Since I didn't write a blog post yesterday, I wanted to put up a second post today about some of the research I am doing into fitness and meal planning. This kind of ties in with my earlier post on how I need to find a way to get (and stay) motivated to sweat and eat healthier.

I found some interesting information on Nerd Fitness about strength-training for women:

When you strength train with very heavy weights for low numbers of repetitions, you build incredibly DENSE, tight muscle. It’s funny, but if you really want that toned look in your legs, stomach, and arms – picking up small weights and doing lots of repetitions isn’t doing anything – it’s really heavy weights with low repetition that will sculpt the body you’re after.

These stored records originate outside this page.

Genes (346): ABCE1, ABL1, ACTB, ACTC1, ACTG1, ADRB2, AHSA1, AKT1, AP2M1, APEX1, AR, ARNT, ARRB1, ARRB2, ATF2, ATP2A2, ATP5F1A, ATP5F1B, ATP5F1C, ATXN3, AURKA, AURKAIP1, AURKB, BAG3, BARD1, BICD2, BRCA1, BTRC, CAD, CALM1, CAND1, CBL, CCDC8, CCT2, CCT3, CCT4, CCT5, CCT7, CCT8, CDC37, CDC5L, CDC73, CDH1, CDK2, CDKN1A, CDKN2A, CEP250, CFTR, CHD3, CHD4, CLTC, COPS5, COPS6, CREBBP, CRK, CSK, CSNK2A2, CTCF, CTNNB1, CUL1, CUL2, CUL3, CUL4A, CUL4B, CUL5, CUL7, DBN1, DCPS, DCTN1, DDB1, DDX1, DDX17, DDX24, DDX3X, DDX5, DHX15, DHX9, DISC1, DKC1, DLD, DLST, DNAJA1, DNM1L, DPF2, DYNC1H1, DYRK1A, EEF1A1, EEF1D, EEF1G, EEF2, EFTUD2, EGFR, EIF4B, EMD, ENO1, EP300, ERBB2, ESR1, ESR2, EWSR1, EZH2, FAF1, FAF2, FBXO7, FBXW11, FBXW7, FLNA, FN1, FOXA1, FUS, GBF1, GOLGA2, GRWD1, GSK3B, H3C6, HADHB, HDAC1, HDAC2, HDAC4, HDAC5, HDAC6, HERC2, HEXIM1, HGS, HIF1A, HNRNPA1, HNRNPF, HNRNPH1, HNRNPL, HNRNPR, HNRNPU, HRAS, HSP90AA1, HSP90AB1, HSP90B1, HSPA4, HSPA5, HSPA8, HSPA9, HSPD1, HUWE1, IFI16, ILF3, ILK, IMMT, IQGAP1, ISG15, ITGA4, JUN, JUP, KDM1A, KPNA2, KPNB1, KRAS, LAMP1, LATS2, LDHA, LGR4, LIMA1, LMNA, LRPPRC, LRRK2, MAPK1, MAPK6, MAPT, MATR3, MCM2, MCM5, MCM7, MDC1, MECOM, MEPCE, METTL14, MOV10, MRE11, MTOR, MYH9, MYO6, NAP1L1, NCOR1, NDUFS3, NEDD4, NF2, NFATC2, NIN, NONO, NOP2, NOTCH1, NR2C2, NTRK1, NUCLEOLIN, NXF1, OBSL1, P2RY6, P4HB, PABPC1, PABPC4, PAN2, PARP1, PAXIP1, PCNA, PIH1D1, PIK3R1, PLK1, PML, POLR2A, PPARG, PPIE, PPP1CA, PPP2CA, PPP2R1A, PRDX1, PRKCZ, PRKDC, PRKN, PRMT5, PRPF19, PRPF40A, PRPF8, PSMC1, PSMD1, PSMD2, PSMD3, PTBP1, PTEN, PYHIN1, RACK1, RAD18, RAD21, RAF1, RB1, RBM14, RBM39, RC3H1, RC3H2, RELA, REST, RIPK4, RNF123, RNF31, RNPS1, RPA1, RPL10A, RPL11, RPL18, RPL19, RPL5, RPL6, RPL7, RPL7A, RPLP0, RPS3A, RPS5, RPS6KB2, RPS8, RPS9, RPSA, RPTOR, RUNX1, RUVBL1, RUVBL2, SDHA, SEC16A, SF3A1, SF3B1, SF3B3, SHC1, SHMT2, SIN3A, SIRT1, SLC25A3, SLC25A5, SMAD2, SMAD3, SMARCA4, SMARCB1, SMARCC2, SMC1A, SMURF1, SNAI1, SNCA, SNRNP200, SNRNP70, SNW1, SOD1, SOX2, SP1, SPTAN1, SQSTM1, SRC, SRPK2, SRRM1, SRRM2, STAT3, STAU1, SUPT16H, SYNCRIP, TARDBP, TCP1, TERF2, TGOLN2, THRAP3, TMPO, TNIP2, TOP1, TP53, TP53BP1, TRAF6, TRIM25, TRIM27, TRIM28, TUBA1A, TUBA4A, TUBB, TUBG1, U2AF2, UBC, UBE2I, UBE2M, UBE3A, UBQLN2, UNC93B1, UNK, UPF1, USP14, USP15, USP7, USP9X, VCAM1, VCP, VHL, VIM, VIRMA, WDR5, WDR76, WDR77, WWOX, XPO1, XRCC6, YAP1, YBX1, YWHAB, YWHAG, YWHAZ, ZNF598, ZNF746
Column: table_s4_bribio_bbae635.xlsx-PrC-CANCERHUBS_outlier

Genes (35): ABCA3, ABCG2, BMI1, BRMS1, CD209, CD274, CDH1, CECR2, CRBN, CUL3, DAXX, DEK, EGLN2, ETV4, GLI2, GLI3, GLYR1, GMNN, HDAC6, HOXA9, INF2, MACROH2A1, NANOG, NCOA3, PDX1, POU5F1, PTEN, SALL1, SALL4, SOX2, SPOP, STAT3, TRIM24, VIM, ZEB1
Column: table_s4_bribio_bbae635.xlsx-PrC-CancerGeneNet

Genes (56): AKAP9, AKT1, APC, AR, ARID1A, ATM, BRAF, BRCA1, BRCA2, CCND1, CDK12, CDKN1B, CDKN2A, CDKN2B, CHD1, CTNNB1, EPHA7, ERF, ERG, FOXA1, GNAS, HRAS, IDH1, KDM6A, KMT2A, KMT2C, KMT2D, MED12, MLH1, MSH2, MYC, NCOR1, NCOR2, NIPA2, NKX3-1, PIK3CA, PIK3CB, PIK3R1, PTEN, RAF1, RB1, RNF43, RSPO2, SCN11A, SPOP, SYNE3, TFDP1, THSD7B, TMPRSS2, TP53, VPS13B, ZBTB16, ZFHX3, ZMYM3, ZNF595, ZNRF3
Column: table_s4_bribio_bbae635.xlsx-PrC-NCG7_1

Genes (312): ABCE1, ADRB2, AHSA1, AIFM1, AKT1, AMBRA1, APP, AR, ARNT, ARRB2, ATF2, ATG16L1, ATP1A1, ATP2A2, ATP5F1A, ATP5F1B, ATXN3, AURKA, AURKB, BAG3, BAG6, BARD1, BMI1, BRCA1, BTRC, CAD, CAND1, CAPZA2, CBL, CCDC8, CCT3, CCT5, CCT6A, CCT7, CDC37, CDC5L, CDC73, CDH1, CDKN2A, CEP250, CFTR, CHD3, CHD4, CLTC, COPE, CREBBP, CRY2, CTBP1, CTNNB1, CUL1, CUL2, CUL4B, CUL5, CUL7, CYLD, DBN1, DCTN1, DDB1, DDX1, DDX17, DDX21, DDX39B, DDX5, DHX15, DHX9, DISC1, DKC1, DNM1L, DYNC1H1, DYRK1A, EBNA1BP2, EED, EEF1D, EEF2, EFTUD2, EGFR, EIF4B, ELAVL1, EP300, EPRS1, ERBB2, ESR1, EZH2, EZR, FAF1, FASN, FBXO6, FBXO7, FBXW11, FBXW7, FN1, FTSJ3, FUS, G3BP1, GBF1, GOLGA2, GRK5, GRWD1, GSK3B, HADHA, HDAC1, HDAC2, HDAC4, HDAC5, HDAC6, HDGF, HERC2, HEXIM1, HGS, HIF1A, HNRNPA2B1, HNRNPF, HNRNPL, HNRNPM, HNRNPU, HSD17B10, HSP90AA1, HSP90AB1, HSP90B1, HSPA4, HSPA9, HUWE1, IARS1, ICAM1, IFI16, IGSF8, ILF3, IMMT, IQCB1, IQGAP1, ISG15, ITGA4, JUP, KDM1A, KRAS, KRT17, LARP1, LARP7, LARS1, LATS2, LDHA, LDHB, LIMA1, LMNA, LRPPRC, LRRK2, LUC7L2, MACROH2A1, MAPK6, MAPT, MATR3, MCM2, MCM3, MCM5, MCM7, MDC1, MDM2, MECOM, MEPCE, METTL14, MOV10, MYH9, MYO6, NAP1L1, NCOR1, NEDD4, NF2, NIN, NOP2, NOP56, NOS2, NOTCH1, NR2C2, NR3C1, NRAS, NTRK1, NUCLEOLIN, NXF1, OBSL1, OFD1, P4HB, PABPC1, PABPC4, PAN2, PARK7, PARP1, PAXIP1, PCBP1, PDHA1, PHGDH, PIH1D1, PIK3R1, PLK1, PML, POLR2A, POU5F1, PPP2R1A, PPP6C, PRKDC, PRKN, PRMT1, PRPF19, PRPF40A, PRPF8, PSMC2, PSMC5, PSMD1, PSMD11, PSMD3, PTBP1, PTEN, PYHIN1, RAD18, RAD21, RAF1, RB1, RBBP4, RBM14, RBM39, RC3H1, RC3H2, RECQL4, RELA, REST, RIOK1, RIPK4, RNF123, RNF31, RPA1, RPL22, RPN1, RPS6KB2, RPSA, RPTOR, RUNX1, RUVBL1, SDHA, SEC16A, SF3A1, SF3B1, SF3B2, SF3B3, SFPQ, SFXN1, SHMT2, SIN3A, SIRT1, SLC25A3, SLC25A5, SMAD2, SMAD3, SMARCA4, SMARCB1, SMARCC2, SMC3, SMURF1, SNRNP200, SNW1, SP1, SPTAN1, SPTBN1, SQSTM1, SRC, SRPK2, SRRM1, SRRM2, SRSF7, STAT3, STAU1, SUZ12, SYNCRIP, TCP1, TES, TGFB1, TGOLN2, THRAP3, TKT, TMPO, TNIP2, TOMM22, TOP1, TP53, TP53BP1, TRAF2, TRIM14, TRIM27, TRIM28, TRIP4, U2AF2, UBC, UBE3A, UBR5, UNK, UPF1, USP14, USP15, USP7, USP9X, VCAM1, VCP, VIM, VIRMA, VRK1, WDR76, WDR77, WWOX, XPO1, XRCC5, XRCC6, ZC3HAV1, ZNF598, ZNF746
Column: table_s4_bribio_bbae635.xlsx-CRC-CANCERHUBS_Outlier
Paper: PMC2917012
Gene lists read by software from the paper's tables and supplementary files (Rummagene). Names were converted to human gene symbols, whatever the organism studied; row order is not kept.

Column: bcr2568-S11.XLS-GEX_CGH_Significant__1B1885_txt-Additional_File_11_Significant_genes_from_global_correlation_analysis_between_gene_expression_and_aCGH_data
Caption: tumors in order to identify genes affected by gene dosage. First, genes in the **11**  Additional file 11Global correlation of mRNA expression and gene dosage in HER2-amplified breast cancer. An Excel table listing genes that are found significantly correlated between gene expression data and aCGH in HER2+ tumors using a global matching  Click here for file
Paper: PMC6819644
Gene lists read by software from the paper's tables and supplementary files (Rummagene). Names were converted to human gene symbols, whatever the organism studied; row order is not kept.

Column: 12881_2019_893_MOESM1_ESM.docx-0-Table_S1_2
Caption: hepatocerebral, and neurogastrointestinal forms. Each type results from different nuclear genes mutations (Additional file **1**)  Additional file 1: Table S1. Different genes associated with mitochondrial DNA depletion syndrome
Genes (12): FBXL4, TK2, TYMP, SUCLG1, DGUOK, TWNK, AGK, SUCLA2, OPA1, MPV17, MGME1, TFAM

Column: 12881_2019_893_MOESM1_ESM.docx-0-Table_S1_4
Genes (14): DGUOK, POLG, AGK, MPV17, SLC25A4, SUCLG1, TKT, FBXL4, RRM2B, SUCLA2, MGME1, TFAM, TYMP, TWNK
Paper: PMC9429972
Source: Rummagene, which extracts columns of genes from supplementary tables. Genes are given as human symbols even where the study used another organism, and not in the table's order.

Column: NIHMS1798678-supplement-5.xlsx-20210807-HIV-ph-kinase-GSEA-wid-pathway
Caption: a gene set enrichment analysis approach with kinase-substrate annotations derived from the PhosphoSitePlus resource (**Table S4**)
Genes (119): SGK3, CDK6, TTK, PRKCE, PRKD3, VRK1, CSNK2A2, CDK5, WNK1, SRPK1, NEK6, MAPKAPK2, RAF1, GSK3B, LYN, CILK1, PRKCG, ULK1, CAMK2B, BRSK2, MAPK8, LRRK2, PLK2, DYRK3, MAP3K5, CSNK2B, CDK9, CDK4, PRKD1, ROCK1, MAP2K1, PLK1, MAPK9, GSK3A, ZAP70, MAP4K4, PBK, RPS6KA3, PTK2, PRKD2, MAP3K11, MARK3, CAMK2A, CAMK4, YES1, CDK3, SIK2, SRPK2, MST1, RPS6KA5, AXL, PRKG1, LATS1, HIPK2, JAK3, CDKL5, PLK3, PAK1, IKBKE, PLK4, INSR, MELK, PAK4, DAPK1, MAPK1, PKM, SGK1, PAK2, ULK2, MAP4K1, PRKDC, ROCK2, ATR, CHUK, UHMK1, DYRK1A, DYRK2, PDGFRB, STK24, GRK5, IGF1R, MAPK7, CSK, PRKCB, ILK, EIF2AK2, ALK, STK11, CDC7, AURKB, JAK2, MARK2, MAPK11, CDK7, CDK14, DYRK1B, MAPK3, CLK1, ITK, IKBKB, LATS2, ATM, NEK2, TBK1, EEF2K, CAMKK2, BRAF, PDK1, PRKCD, ERBB2, CDK16, GRK2, STK3, MAPK10, EGFR, PRKCI, PRKCA, PKN1, NEK7

Column: NIHMS1798678-supplement-2.xlsx-Phosphorylation-Protein_Name
Caption: phosphorylation site groups, and 6,078 protein groups were quantified across all experiments (Figures 1C–1E; **Table S1**)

If you strength train while eating a normal amount of calories, you will lose the fat on top of your muscle, and leave behind the muscle you already have – giving you that toned look. Make the mistake of just eating less and running more, you’ll burn through both fat and any muscle you have as you lose weight.

Wow. It makes sense, but I just never considered strength-training beyond the weight machines. I know that I like the feeling of a body well-used after I train in the gym, and now I want to keep track of my reps and weights and see how much weight I can get up to!

Because my bottom line in getting healthy is this: as much as I want to be at a healthy weight, and wear cute clothes, and not be uncomfortable with my stomach, arms and hips, more than anything else I want to be STRONG. I want to be impressive in my own way, fit and competitive and not able to just hide from life beneath layers of comfort food and belly jelly.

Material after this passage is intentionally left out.